Whatever Happened to Intel’s Viiv? – Intel’s Viiv technology platform was launched at the January 2006 CES, but most consumers have never heard of it. Intel described Viiv (pronounced Five) as a catalyst for digital home entertainment delivered thru the Internet and played on a variety of gadgets. But the idea of having a PC at the heart of a home entertainment system has not exactly taken the country by storm. Intel has partnerships with 150 content providers to provide either exclusive content or content that runs better on a Viiv-certified PC. That approach offers a way to ease Hollywood’s fears of piracy. But such PCs still do not easily connect to HDTVs, a definite bar to its success. Only PC makers such as HP and Sony offer PCs which can directly connect to a TV at all. DirecTV has just launched its own Viiv-certified digital video recorder (DVR). Intel has hopes for a new generation of products in the second half of this year.
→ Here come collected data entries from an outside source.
## Ascorbate degradation, ascorbate => D-xylulose-5P (module M00550, complete in this genome)
1) Ascorbate <=> L-Ascorbate 6-phosphate. Protein N(pi)-phospho-L-histidine + Ascorbate <=> Protein histidine + L-Ascorbate 6-phosphate (R07671, EC 2.7.1.194). Catalysed by ascorbate PTS system EIIA or EIIAB component: ulaC (M9782_00300), M9782_12315, M9782_20095; ascorbate PTS system EIIB component: ulaB (M9782_00295), M9782_12330, M9782_20100; ascorbate PTS system EIIC component: ulaA (M9782_00290), M9782_12325, M9782_20105.
2) L-Ascorbate 6-phosphate <=> 3-Dehydro-L-gulonate 6-phosphate. L-Ascorbate 6-phosphate + H2O <=> 3-Dehydro-L-gulonate 6-phosphate (R07677, EC 3.1.1.-). Catalysed by L-ascorbate 6-phosphate lactonase: ulaG (M9782_00285).
3) 3-Dehydro-L-gulonate 6-phosphate <=> L-Xylulose 5-phosphate. 3-Dehydro-L-gulonate 6-phosphate + H+ <=> L-Xylulose 5-phosphate + CO2 (R07125, EC 4.1.1.85). Catalysed by 3-dehydro-L-gulonate-6-phosphate decarboxylase: M9782_00305.
4) L-Xylulose 5-phosphate <=> L-Ribulose 5-phosphate. L-Ribulose 5-phosphate <=> L-Xylulose 5-phosphate (R03244, EC 5.1.3.22). Catalysed by L-ribulose-5-phosphate 3-epimerase: M9782_00310.
5) L-Ribulose 5-phosphate <=> D-Xylulose 5-phosphate (R05850, EC 5.1.3.4). Catalysed by L-ribulose-5-phosphate 4-epimerase: M9782_00315, araD (M9782_14325).

## Dissimilatory nitrate reduction, nitrate => ammonia (module M00530, complete in this genome)
1) Nitrate <=> Nitrite. Nitrite + Acceptor + H2O <=> Nitrate + Reduced acceptor (R00798, EC 1.7.99.-). Catalysed by nitrate reductase / nitrite oxidoreductase, alpha subunit: M9782_13645; nitrate reductase / nitrite oxidoreductase, beta subunit: narH (M9782_13640); assimilatory nitrate reductase catalytic subunit: M9782_16290; nitrate reductase gamma subunit: narI (M9782_13630); nitrate reductase (cytochrome): napA (M9782_14640); nitrate reductase (cytochrome), electron transfer subunit: napB (M9782_14655). Alternatively: Nitrate + Hydroquinone <=> Nitrite + Quinone + H2O (R09497, EC 1.7.5.1). Catalysed by nitrate reductase / nitrite oxidoreductase, alpha subunit: M9782_13645; nitrate reductase / nitrite oxidoreductase, beta subunit: narH; nitrate reductase gamma subunit: narI. Alternatively: 2 Ferrocytochrome + Nitrate <=> 2 Ferricytochrome + Nitrite + H2O (R03071, EC 1.9.6.1). Catalysed by nitrate reductase (cytochrome): napA.
2) Nitrite <=> Ammonia. Ammonia + 3 NAD+ + 2 H2O <=> Nitrite + 3 NADH + 3 H+ (R00787, EC 1.7.1.15, 1.7.1.4). Catalysed by nitrite reductase [NAD(P)H]: nirB (M9782_16295); nitrite reductase (NADH) large subunit: nirB (M9782_21685); nitrite reductase (NADH) small subunit: nirD (M9782_21690). Alternatively: Ammonia + 2 H2O + 6 Ferricytochrome c <=> Nitrite + 6 Ferrocytochrome c + 6 H+ (R05712, EC 1.7.2.2). Catalysed by nitrite reductase (cytochrome c-552): nrfA (M9782_14740).
One subsystem of Leptolyngbya_sp.O-77 (paromita98/RECONSTRUCTION-OF-GENOME-SCALE-METABOLIC-MODEL), a genome-scale metabolic model of an organism or community that the file does not name: 3 reactions and 1 gene.

1. Acetate:CoA ligase (AMP-forming), EC 6.2.1.1
   ATP + CoA + Acetate -> PPi + H+ + AMP + Acetyl-CoA  (cytosol)
   Genes: NZ_AP017367_1_2776776_2778719

2. ATP:acetate adenylyltransferase, EC 6.2.1.1
   ATP + Acetate -> PPi + Acetyl adenylate  (cytosol)
   Genes: NZ_AP017367_1_2776776_2778719

3. acetyl adenylate:CoA acetyltransferase, EC 6.2.1.1
   CoA + Acetyl adenylate -> H+ + AMP + Acetyl-CoA  (cytosol)
   Genes: NZ_AP017367_1_2776776_2778719

Subsystem: acetate conversion to acetyl-CoA
bin_151 (hariszaf/microbetag): Amino acids and related molecules
Organism: an organism or community that the file does not name
14 reactions and 9 genes.
The model file names no subsystems; reactions are grouped by the subsystem or pathway that their identifiers have in BiGG, VMH, KEGG or MetaCyc.

1. Tetrahydrodipicolinate acetyltransferase, EC 2.3.1.-, 2.3.1.89
   Acetyl-CoA + H2O + 2,3,4,5-Tetrahydrodipicolinate <=> N Acetyl L 2 amino 6 oxopimelate + Coenzyme A  (cytosol)
   Genes: bin_151_peg_746
   Rhea 13085, 13086; KEGG R04364; MetaNetX MNXR95864

2. Acetyl L L diaminopimelate aminotransferase
   N Acetyl L 2 amino 6 oxopimelate + L-Glutamate => N6 Acetyl LL 2 6 diaminopimelate + 2-Oxoglutarate  (cytosol)
   MetaNetX MNXR95903

3. N6 acetyl LL 2 6 diaminoheptanedioate amidohydrolase
   N6 Acetyl LL 2 6 diaminopimelate + H2O <=> LL-2,6-Diaminoheptanedioate + Acetate  (cytosol)
   Genes: bin_151_peg_748
   MetaNetX MNXR95477

4. Histidinol phosphate transaminase, EC 2.6.1.9
   L-Glutamate + 3-(Imidazol-4-yl)-2-oxopropyl phosphate <=> 2-Oxoglutarate + L-Histidinol phosphate  (cytosol)
   Genes: bin_151_peg_2466
   Rhea 23744, 23745; KEGG R03243; MetaNetX MNXR95852

5. D alanyl aminopeptidase, EC 3.4.13.22
   D-Alanyl-D-alanine + H2O => 2 D-Alanine  (extracellular space)
   Genes: bin_151_peg_2737
   Rhea 20661, 20662; KEGG R07651; MetaNetX MNXR95675

6. Dihydroxy acid dehydratase  2 3 dihydroxy 3 methylpentanoate
   (R)-2,3-Dihydroxy-3-methylpentanoate => R 2 Oxo 3 methylpentanoate + H2O  (cytosol)
   MetaNetX MNXR97360

7. Isoleucine dehydrogenase, EC 1.4.1.20, 1.4.1.9
   H2O + L-Isoleucine + Nicotinamide adenine dinucleotide <=> R 2 Oxo 3 methylpentanoate + H+ + Nicotinamide adenine dinucleotide - reduced + Ammonium  (cytosol)
   Genes: bin_151_peg_2239
   MetaNetX MNXR100816

8. Imidazole glycerol 3 phosphate synthase, EC 2.4.2.-, 4.1.3.-
   L-Glutamine + 5-[(5-phospho-1-deoxyribulos-1-ylamino)methylideneamino]-1-(5-phosphoribosyl)imidazole-4-carboxamide => 5-Amino-1-(5-Phospho-D-ribosyl)imidazole-4-carboxamide + D-erythro-1-(Imidazol-4-yl)glycerol 3-phosphate + L-Glutamate + H+  (cytosol)
   Genes: bin_151_peg_2729
   Rhea 24793, 24794; KEGG R04558; MetaNetX MNXR100811

9. Imidazoleglycerol phosphate dehydratase, EC 4.2.1.19
   D-erythro-1-(Imidazol-4-yl)glycerol 3-phosphate => H2O + 3-(Imidazol-4-yl)-2-oxopropyl phosphate  (cytosol)
   Genes: bin_151_peg_2465
   Rhea 11040, 11041; KEGG R03457; MetaNetX MNXR100813

10. L methionine S oxide reductase  trdrd, EC 1.8.4.13, 1.8.4.14
   L Methionine S oxide + Reduced thioredoxin => H2O + L-Methionine + Oxidized thioredoxin  (cytosol)
   KEGG R02025; MetaNetX MNXR101484

11. L methionine R oxide  H2O2
   Hydrogen peroxide + L-Methionine => H2O + L methionine R oxide  (cytosol)
   Genes: bin_151_peg_1853
   MetaNetX MNXR101486

12. L methionine R oxide reductase  trdrd
   L methionine R oxide + Reduced thioredoxin => H2O + L-Methionine + Oxidized thioredoxin  (cytosol)
   Genes: bin_151_peg_1853
   MetaNetX MNXR101485

13. Phosphoribosyl AMP cyclohydrolase, EC 3.5.4.19
   H2O + 1-(5-Phosphoribosyl)-AMP => 1-(5-Phosphoribosyl)-5-[(5-phosphoribosylamino)methylideneamino]imidazole-4-carboxamide  (cytosol)
   Genes: bin_151_peg_2728
   Rhea 20049, 20050; KEGG R04037; MetaNetX MNXR103154

14. Sulfinoalanine decarboxylase, EC 4.1.1.15, 4.1.1.29
   L-Cysteate + H+ => CO2 + Taurine  (cytosol)
   Rhea 25221, 25222; KEGG R01682; MetaNetX MNXR101032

Aussie Firm Develops Digital Sound Projector Chip – GLYN High-Tech Distribution has designed a fully-integrated consumer audio digital sound projector system on a low-cost chip. Multiple beams of sound are individually steered and projected within the room from a single front enclosure, using the walls and ceiling to reflect the beams to produce surround sound. A function called Beam2Me can even send an audio beam from one room to another, or send separate mono signals without headphones to TV viewers watching two different programs being shown on a split screen. The realistic playback of surround sound from a single speaker unit has become a major goal in TV audio and home audio, driven by surround sound movie soundtracks being easily available today.